Chelsea Wolfe, who moved to Los Angeles earlier this year, returned for the Crocker Art Museum’s Playlist last week. The next Playlist is on January 20, with Sacramento’s the Nibblers.

Chelsea Wolfe, who moved to Los Angeles earlier this year, returned for the Crocker Art Museum’s Playlist last week. The next Playlist is on January 20, with Sacramento’s the Nibblers.

Photo By amy scott

Laughter, sadness, Dale Smallin:
Earlier this year, Dale Smallin could be seen slowly puffing on a cigarette under the Capitol Park Cafe’s green awning almost every day before enjoying a quick meal. Only a few Sacramentans were familiar with Smallin’s secret: His voice was the bellowing cackle at the beginning of the Surfaris’ song “Wipe Out.” I wrote a story about Smallin’s piece of music history earlier this year (see “An unforgettable laugh,” SN&R Arts&Culture, March 11).

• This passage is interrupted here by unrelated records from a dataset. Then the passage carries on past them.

Leave_RXN-9659_H: trans oct-2-enoyl-[acp] reductase | Leave_PROTON + Leave_NADH + Leave_2-Octenoyl-ACPs => Leave_NAD + Leave_Octanoyl-ACPs | H | - | Leave_MtrunA17Chr4g0038121 or Leave_MtrunA17Chr7g0234681 | -
Leave_RXN-9527_H: 3-oxo-decanoyl-[acyl-carrier protein] synthase | Leave_MALONYL-ACP + Leave_Octanoyl-ACPs => Leave_CARBON-DIOXIDE + Leave_ACP + Leave_3-oxo-decanoyl-ACPs | H | - | - | -
Leave_RXN-9528_H: 3-oxo-decanoyl-[acyl-carrier protein] reductase | Leave_PROTON + Leave_NADPH + Leave_3-oxo-decanoyl-ACPs => Leave_NADP + Leave_Beta-hydroxydecanoyl-ACPs | H | - | - | -
Leave_RXN-9655_H: RXN-9655 | Leave_Beta-hydroxydecanoyl-ACPs => Leave_WATER + Leave_Trans-D2-decenoyl-ACPs | H | - | Leave_MtrunA17Chr4g0050541 | -
Leave_RXN-9660_H: trans-Δ2-decenoyl-[acp]-reductase | Leave_PROTON + Leave_NADH + Leave_Trans-D2-decenoyl-ACPs => Leave_NAD + Leave_Decanoyl-ACPs | H | - | Leave_MtrunA17Chr4g0038121 or Leave_MtrunA17Chr7g0234681 | -
Leave_RXN-9531_H: 3-oxo-dodecanoyl-[acyl-carrier protein] synthase | Leave_MALONYL-ACP + Leave_Decanoyl-ACPs => Leave_CARBON-DIOXIDE + Leave_ACP + Leave_3-oxo-dodecanoyl-ACPs | H | - | - | -
Leave_RXN-9532_H: 3-oxo-dodecanoyl-[acyl-carrier protein] reductase | Leave_PROTON + Leave_NADPH + Leave_3-oxo-dodecanoyl-ACPs => Leave_NADP + Leave_R-3-hydroxydodecanoyl-ACPs | H | - | - | -
Leave_RXN-9533_H: 3-hydroxydodecanoyl-[acyl-carrier protein] dehydratase | Leave_R-3-hydroxydodecanoyl-ACPs => Leave_WATER + Leave_Dodec-2-enoyl-ACPs | H | - | Leave_MtrunA17Chr4g0050541 | -
Leave_RXN-9661_H: trans dodec-2-enoyl-[acp] reductase | Leave_PROTON + Leave_NADH + Leave_Dodec-2-enoyl-ACPs => Leave_NAD + Leave_Dodecanoyl-ACPs | H | - | Leave_MtrunA17Chr4g0038121 or Leave_MtrunA17Chr7g0234681 | -
Leave_RXN-9535_H: β-ketoacyl-acyl-carrier-protein synthase I | Leave_MALONYL-ACP + Leave_Dodecanoyl-ACPs => Leave_CARBON-DIOXIDE + Leave_ACP + Leave_3-oxo-myristoyl-ACPs | H | - | - | -
Leave_RXN-9536_H: 3-oxo-meristoyl-[acyl-carrier protein] reductase | Leave_PROTON + Leave_NADPH + Leave_3-oxo-myristoyl-ACPs => Leave_NADP + Leave_R-3-hydroxymyristoyl-ACPs | H | - | - | -
Leave_RXN-9537_H: 3-hydroxymyristoyl-[acyl-carrier protein] dehydratase | Leave_R-3-hydroxymyristoyl-ACPs => Leave_WATER + Leave_Tetradec-2-enoyl-ACPs | H | - | Leave_MtrunA17Chr4g0050541 | -
Leave_RXN-9662_H: trans tetradec-2-enoyl-[acp] reductase | Leave_PROTON + Leave_NADH + Leave_Tetradec-2-enoyl-ACPs => Leave_NAD + Leave_Myristoyl-ACPs | H | - | Leave_MtrunA17Chr4g0038121 or Leave_MtrunA17Chr7g0234681 | -
Leave_RXN-9539_H: 3-oxo-palmitoyl-[acyl-carrier protein] synthase | Leave_MALONYL-ACP + Leave_Myristoyl-ACPs => Leave_CARBON-DIOXIDE + Leave_ACP + Leave_3-oxo-palmitoyl-ACPs | H | - | - | -
Leave_RXN-9540_H: 3-oxo-palmitoyl-[acyl-carrier protein] reductase | Leave_PROTON + Leave_NADPH + Leave_3-oxo-palmitoyl-ACPs => Leave_NADP + Leave_R-3-Hydroxypalmitoyl-ACPs | H | - | - | -
Leave_4.2.1.61-RXN_H: 3-hydroxypalmitoyl-[acyl-carrier-protein] dehydratase | Leave_R-3-Hydroxypalmitoyl-ACPs => Leave_WATER + Leave_2-Hexadecenoyl-ACPs | H | - | Leave_MtrunA17Chr4g0050541 | -
Leave_RXN-9663_H: trans hexadecenoyl-[acp] reductase | Leave_PROTON + Leave_NADH + Leave_2-Hexadecenoyl-ACPs => Leave_NAD + Leave_Palmitoyl-ACPs | H | - | - | -
Leave_RXN-9549_H: RXN-9549 | Leave_WATER + Leave_Palmitoyl-ACPs <=> Leave_PROTON + Leave_PALMITATE + Leave_ACP | H | - | Leave_MtrunA17Chr7g0235761 or Leave_MtrunA17Chr2g0306391 or Leave_MtrunA17Chr1g0208941 | -
Leave_RXN-9514_H: acetoacetyl-[acyl-carrier protein] reductase | Leave_PROTON + Leave_NADPH + Leave_Acetoacetyl-ACPs => Leave_NADP + Leave_Beta-3-hydroxybutyryl-ACPs | H | - | Leave_MtrunA17Chr3g0122901 | -
Root_4.2.1.58-RXN_H: crotonoyl-[acyl-carrier-protein] hydratase | Root_Beta-3-hydroxybutyryl-ACPs => Root_WATER + Root_Crotonyl-ACPs | H | - | Root_MtrunA17Chr4g0050541 | -
Root_RXN-9657_H: crotonyl-[acp] reductase | Root_PROTON + Root_NADH + Root_Crotonyl-ACPs => Root_NAD + Root_Butanoyl-ACPs | H | - | Root_MtrunA17Chr4g0038121 or Root_MtrunA17Chr7g0234681 | -
Root_RXN-9516_H: 3-oxo-hexanoyl-[acyl-carrier protein] synthase | Root_MALONYL-ACP + Root_Butanoyl-ACPs => Root_CARBON-DIOXIDE + Root_ACP + Root_3-oxo-hexanoyl-ACPs | H | - | - | -
Root_RXN-9518_H: 3-hydroxyhexanoyl-[acyl-carrier protein] reductase | Root_PROTON + Root_NADPH + Root_3-oxo-hexanoyl-ACPs => Root_NADP + Root_R-3-hydroxyhexanoyl-ACPs | H | - | - | -
Root_RXN-9520_H: 3-hydroxyhexanoyl-[acyl-carrier protein] dehydratase | Root_R-3-hydroxyhexanoyl-ACPs => Root_WATER + Root_Hex-2-enoyl-ACPs | H | - | Root_MtrunA17Chr4g0050541 | -
Root_RXN-9658_H: trans hex-2-enoyl-[acp]-reductase | Root_PROTON + Root_NADH + Root_Hex-2-enoyl-ACPs => Root_NAD + Root_Hexanoyl-ACPs | H | - | Root_MtrunA17Chr4g0038121 or Root_MtrunA17Chr7g0234681 | -
Root_RXN-9523_H: 3-oxo-octanoyl-[acyl-carrier protein] synthase | Root_MALONYL-ACP + Root_Hexanoyl-ACPs => Root_CARBON-DIOXIDE + Root_ACP + Root_3-Oxo-octanoyl-ACPs | H | - | - | -
Root_RXN-9524_H: 3-oxo-octanoyl-[acyl-carrier protein] reductase | Root_PROTON + Root_NADPH + Root_3-Oxo-octanoyl-ACPs => Root_NADP + Root_3-Hydroxy-octanoyl-ACPs | H | - | - | -
Root_4.2.1.59-RXN_H: 3-hydroxyoctanoyl-[acyl-carrier-protein] dehydratase | Root_3-Hydroxy-octanoyl-ACPs => Root_WATER + Root_2-Octenoyl-ACPs | H | - | Root_MtrunA17Chr4g0050541 | -
Root_RXN-9659_H: trans oct-2-enoyl-[acp] reductase | Root_PROTON + Root_NADH + Root_2-Octenoyl-ACPs => Root_NAD + Root_Octanoyl-ACPs | H | - | Root_MtrunA17Chr4g0038121 or Root_MtrunA17Chr7g0234681 | -
Root_RXN-9527_H: 3-oxo-decanoyl-[acyl-carrier protein] synthase | Root_MALONYL-ACP + Root_Octanoyl-ACPs => Root_CARBON-DIOXIDE + Root_ACP + Root_3-oxo-decanoyl-ACPs | H | - | - | -
Alternate Carbon, Ascorbate and Aldarate Metabolism in an organism or community that the file does not name
Subsystem of 790_or_mb1_mdr_rdr_dp_mb2_lib_bz_fix (JorgeAEP/JorgeEspejel_MasterThesis), a genome-scale metabolic model of an organism or community that the file does not name. It holds 4 reactions and 4 genes.
The model file names no subsystems; reactions are grouped by the subsystem or pathway that their identifiers have in BiGG, VMH, KEGG or MetaCyc.

- 2,5-diketo-D-gluconate + H+ + NADPH -> 2-Dehydro-D-gluconate + NADP+ in the cytosol. 2 5 diketo D gluconate reductase, encoded by COMOFD_03659.
- 2 5 Dioxopentanoate + H2O + NADP+ <-> 2-Oxoglutarate + 2 H+ + NADPH in the cytosol. Ketoglutarate semialdehyde dehydrogenase, encoded by COMOFD_00772 or COMOFD_03108.
- D-Galacturonate + H2O + NAD+ <-> D-Galactarate + 2 H+ + NADH in the cytosol. Galacturonate dehydrogenase, encoded by COMOFD_02908.
- D-Glucuronate + H2O + NAD+ <-> D-Glucarate + 2 H+ + NADH in the cytosol. Glucoronate dehydrogenase, encoded by COMOFD_02908.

Today, Smallin resides within an inconspicuous health-care center in the central city after suffering a major stroke in April, a month after the story, which was one of my first assignments for SN&R as a newbie intern. The interview was an afternoon lunch date I will never forget, learning about the everyday life of a man who shared stories of rock ’n’ roll and Frank Zappa’s dirty movie productions over a ham grill and fries.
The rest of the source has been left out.